* **WHAT IS NEEDED**
Line by line, retype the data exactly as it is given.

Records from a collection:

Vitamin B6 metabolism
1. P52O
   2-Oxoglutarate + Pyridoxamine 5'-phosphate -> D-Glutamate + Pyridoxal 5'-phosphate  (cytosol)

TCA cycle
1. Pyruvate carboxylase, EC 6.4.1.1
   ATP + Bicarbonate + Pyruvate -> ADP + H+ + Oxaloacetate + Phosphate  (cytosol)
   Genes: k141_27_488 or k141_27_490
2. Pyruvate dehydrogenase (dihydrolipoamide dehydrogenase) reversible, EC 1.8.1.4
   Dihydrolipoamide + NAD+ -> H+ + Lipoamide + NADH  (cytosol)
   Genes: k141_13_3 or k141_27_186 or k141_27_327

Gluconeogenesis
1. Pyruvate dehydrogenase (lipoamide), EC 1.2.4.1
   H+ + Lipoamide + Pyruvate -> S-Acetyldihydrolipoamide + CO2  (cytosol)
   Genes: k141_13_5 or k141_27_183 or (k141_13_3 and k141_27_183)
2. Pyruvate dehydrogenase (dihydrolipoamide) reversible, EC 2.3.1.12, 2.3.1.168
   S-Acetyldihydrolipoamide + CoA <-> Acetyl-CoA + Dihydrolipoamide  (cytosol)
   Genes: k141_27_183

Aromatic Compounds Degradation, Phenylacetyl CoA Catabolom
1. Phenethylamine pqq  oxidoreductase  deaminating
   H2O + Phenethylamine + Pyrroloquinoline-quinone -> Ammonium + Phenylacetaldehyde + Reduced pyrroloquinoline-quinone  (periplasm)

Pyruvate metabolism/TCA Reactions
1. Phosphoenolpyruvate carboxylase
   Bicarbonate + Phosphoenolpyruvate -> Oxaloacetate + Phosphate  (cytosol)
   Genes: k141_27_118

CoA Biosynthesis
1. 4'-Phosphopantothenate:L-cysteine ligase, EC 6.3.2.5
   D-4'-Phosphopantothenate + ATP + L-Cysteine -> N-((R)-4-Phosphopantothenoyl)-L-cysteine + AMP + H+ + Diphosphate  (cytosol)
   Genes: k141_21_64

Translation
1. Pseudouridylate synthase
   Alpha-D-Ribose 5-phosphate + Uracil -> H2O + Pseudouridine 5 phosphate  (cytosol)
   Genes: k141_26_60 or k141_27_356

Raffinose Metabolism
1. Raffinose hydrolyzing enzyme, EC 3.2.1.26
   H2O + Raffinose -> D-Fructose + Melibiose  (cytosol)
   Genes: k141_18_11 or k141_20_64

Alternate Carbon source
1. Raffinose hydrolase, EC 3.2.1.26
   H2O + Raffinose -> D-Fructose + Melibiose  (periplasm)
   Genes: k141_18_11

ROS Detoxification
1. Superoxide dismutase, EC 1.15.1.1
   2 H+ + 2 Superoxide anion -> Hydrogen peroxide + O2  (cytosol)
   Genes: k141_27_116

Oxidoreduction of electron transfer metabolites
1. Succinyl-coA reductase (NADPH), EC 1.2.1.76
   H+ + NADPH + Succinyl-CoA <-> CoA + NADP+ + Succinic semialdehyde  (cytosol)
   Genes: k141_27_88 or k141_28_81

Thiamine metabolism
1. Thiamin phosphatase, EC 3.1.3.2
   H2O + Thiamin monophosphate -> Phosphate + Thiamin  (cytosol)
2. Thiamine diphosphokinase, EC 2.7.6.2
   ATP + Thiamin -> AMP + H+ + Thiamine diphosphate  (cytosol)
   Genes: k141_20_11

Tryptophan metabolism
1. Tryptophan transaminase, EC 2.6.1.27
   2-Oxoglutarate + L-Tryptophan <-> L-Glutamate + Indolepyruvate  (cytosol)
   Genes: k141_21_82 or k141_5_5

Aminosugar metabolism
1. UDP-N-acetyl-D-glucosamine 2-epimerase (Hydrolysis), EC 3.2.1.183, 5.1.3.14, 5.1.3.7
   H2O + UDP-N-acetyl-D-glucosamine <-> N-Acetyl-D-mannosamine + H+ + UDP  (cytosol)
   Genes: k141_20_224 or k141_27_110
2. UDP-N-acetylglucosamine 4-epimerase, EC 5.1.3.2, 5.1.3.7
   UDP-N-acetyl-D-glucosamine <-> UDP-N-acetyl-D-galactosamine  (cytosol)
   Genes: k141_15_31

Amino sugar and nucleotide sugar metabolism
1. UAGHD
   H+ + NADH + UDP-N-acetyl-3-O-(1-carboxyvinyl)-D-glucosamine -> NAD+ + UDP-N-acetylmuramate  (cytosol)
   Genes: k141_20_298

Peptidoglycan Metabolism
1. UDP-N-acetylglucosamine-N-acetylmuramyl-(pentapeptide)pyrophosphoryl-undecaprenol N-acetylglucosamine transferase, EC 2.4.1.227
   Undecaprenyl-diphospho-N-acetylmuramoyl-L-alanyl-gamma-D-glutamyl-L-lysyl-D-alanyl-D-alanine + UDP-N-acetyl-D-glucosamine -> H+ + Undecaprenyl-diphospho-N-acetylmuramoyl-(N-acetylglucosamine)-L-alanyl-gamma-D-glutamyl-L-lysyl-D-alanyl-D-alanine + UDP  (cytosol)

UREA CYCLE
1. Urease, EC 3.5.1.5
   H2O + 2 H+ + Urea -> CO2 + 2 Ammonium  (cytosol)
   Genes: (k141_25_72 and k141_25_75 and k141_25_76) or (k141_25_75 and k141_25_76 and k141_25_77) or (k141_25_71 and k141_25_72 and k141_25_73 and k141_25_74) or (k141_25_72 and k141_25_75 and k141_25_76 and k141_25_77)

Channel-type facilitator
1. Cation Diffusion Facilitator (Cdf) Tcdb:2.A.4.2.3
   Zinc [extracellular space] -> Zinc [cytosol]
   Genes: k141_13_12 or k141_20_50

* **SOLUTION BELOW**
Vitamin B6 metabolism
1. P52O
   2-Oxoglutarate + Pyridoxamine 5'-phosphate -> D-Glutamate + Pyridoxal 5'-phosphate  (cytosol)

TCA cycle
1. Pyruvate carboxylase, EC 6.4.1.1
   ATP + Bicarbonate + Pyruvate -> ADP + H+ + Oxaloacetate + Phosphate  (cytosol)
   Genes: k141_27_488 or k141_27_490
2. Pyruvate dehydrogenase (dihydrolipoamide dehydrogenase) reversible, EC 1.8.1.4
   Dihydrolipoamide + NAD+ -> H+ + Lipoamide + NADH  (cytosol)
   Genes: k141_13_3 or k141_27_186 or k141_27_327

Gluconeogenesis
1. Pyruvate dehydrogenase (lipoamide), EC 1.2.4.1
   H+ + Lipoamide + Pyruvate -> S-Acetyldihydrolipoamide + CO2  (cytosol)
   Genes: k141_13_5 or k141_27_183 or (k141_13_3 and k141_27_183)
2. Pyruvate dehydrogenase (dihydrolipoamide) reversible, EC 2.3.1.12, 2.3.1.168
   S-Acetyldihydrolipoamide + CoA <-> Acetyl-CoA + Dihydrolipoamide  (cytosol)
   Genes: k141_27_183

Aromatic Compounds Degradation, Phenylacetyl CoA Catabolom
1. Phenethylamine pqq  oxidoreductase  deaminating
   H2O + Phenethylamine + Pyrroloquinoline-quinone -> Ammonium + Phenylacetaldehyde + Reduced pyrroloquinoline-quinone  (periplasm)

Pyruvate metabolism/TCA Reactions
1. Phosphoenolpyruvate carboxylase
   Bicarbonate + Phosphoenolpyruvate -> Oxaloacetate + Phosphate  (cytosol)
   Genes: k141_27_118

CoA Biosynthesis
1. 4'-Phosphopantothenate:L-cysteine ligase, EC 6.3.2.5
   D-4'-Phosphopantothenate + ATP + L-Cysteine -> N-((R)-4-Phosphopantothenoyl)-L-cysteine + AMP + H+ + Diphosphate  (cytosol)
   Genes: k141_21_64

Translation
1. Pseudouridylate synthase
   Alpha-D-Ribose 5-phosphate + Uracil -> H2O + Pseudouridine 5 phosphate  (cytosol)
   Genes: k141_26_60 or k141_27_356

Raffinose Metabolism
1. Raffinose hydrolyzing enzyme, EC 3.2.1.26
   H2O + Raffinose -> D-Fructose + Melibiose  (cytosol)
   Genes: k141_18_11 or k141_20_64

Alternate Carbon source
1. Raffinose hydrolase, EC 3.2.1.26
   H2O + Raffinose -> D-Fructose + Melibiose  (periplasm)
   Genes: k141_18_11

ROS Detoxification
1. Superoxide dismutase, EC 1.15.1.1
   2 H+ + 2 Superoxide anion -> Hydrogen peroxide + O2  (cytosol)
   Genes: k141_27_116

Oxidoreduction of electron transfer metabolites
1. Succinyl-coA reductase (NADPH), EC 1.2.1.76
   H+ + NADPH + Succinyl-CoA <-> CoA + NADP+ + Succinic semialdehyde  (cytosol)
   Genes: k141_27_88 or k141_28_81

Thiamine metabolism
1. Thiamin phosphatase, EC 3.1.3.2
   H2O + Thiamin monophosphate -> Phosphate + Thiamin  (cytosol)
2. Thiamine diphosphokinase, EC 2.7.6.2
   ATP + Thiamin -> AMP + H+ + Thiamine diphosphate  (cytosol)
   Genes: k141_20_11

Tryptophan metabolism
1. Tryptophan transaminase, EC 2.6.1.27
   2-Oxoglutarate + L-Tryptophan <-> L-Glutamate + Indolepyruvate  (cytosol)
   Genes: k141_21_82 or k141_5_5

Aminosugar metabolism
1. UDP-N-acetyl-D-glucosamine 2-epimerase (Hydrolysis), EC 3.2.1.183, 5.1.3.14, 5.1.3.7
   H2O + UDP-N-acetyl-D-glucosamine <-> N-Acetyl-D-mannosamine + H+ + UDP  (cytosol)
   Genes: k141_20_224 or k141_27_110
2. UDP-N-acetylglucosamine 4-epimerase, EC 5.1.3.2, 5.1.3.7
   UDP-N-acetyl-D-glucosamine <-> UDP-N-acetyl-D-galactosamine  (cytosol)
   Genes: k141_15_31

Amino sugar and nucleotide sugar metabolism
1. UAGHD
   H+ + NADH + UDP-N-acetyl-3-O-(1-carboxyvinyl)-D-glucosamine -> NAD+ + UDP-N-acetylmuramate  (cytosol)
   Genes: k141_20_298

Peptidoglycan Metabolism
1. UDP-N-acetylglucosamine-N-acetylmuramyl-(pentapeptide)pyrophosphoryl-undecaprenol N-acetylglucosamine transferase, EC 2.4.1.227
   Undecaprenyl-diphospho-N-acetylmuramoyl-L-alanyl-gamma-D-glutamyl-L-lysyl-D-alanyl-D-alanine + UDP-N-acetyl-D-glucosamine -> H+ + Undecaprenyl-diphospho-N-acetylmuramoyl-(N-acetylglucosamine)-L-alanyl-gamma-D-glutamyl-L-lysyl-D-alanyl-D-alanine + UDP  (cytosol)

UREA CYCLE
1. Urease, EC 3.5.1.5
   H2O + 2 H+ + Urea -> CO2 + 2 Ammonium  (cytosol)
   Genes: (k141_25_72 and k141_25_75 and k141_25_76) or (k141_25_75 and k141_25_76 and k141_25_77) or (k141_25_71 and k141_25_72 and k141_25_73 and k141_25_74) or (k141_25_72 and k141_25_75 and k141_25_76 and k141_25_77)

Channel-type facilitator
1. Cation Diffusion Facilitator (Cdf) Tcdb:2.A.4.2.3
   Zinc [extracellular space] -> Zinc [cytosol]
   Genes: k141_13_12 or k141_20_50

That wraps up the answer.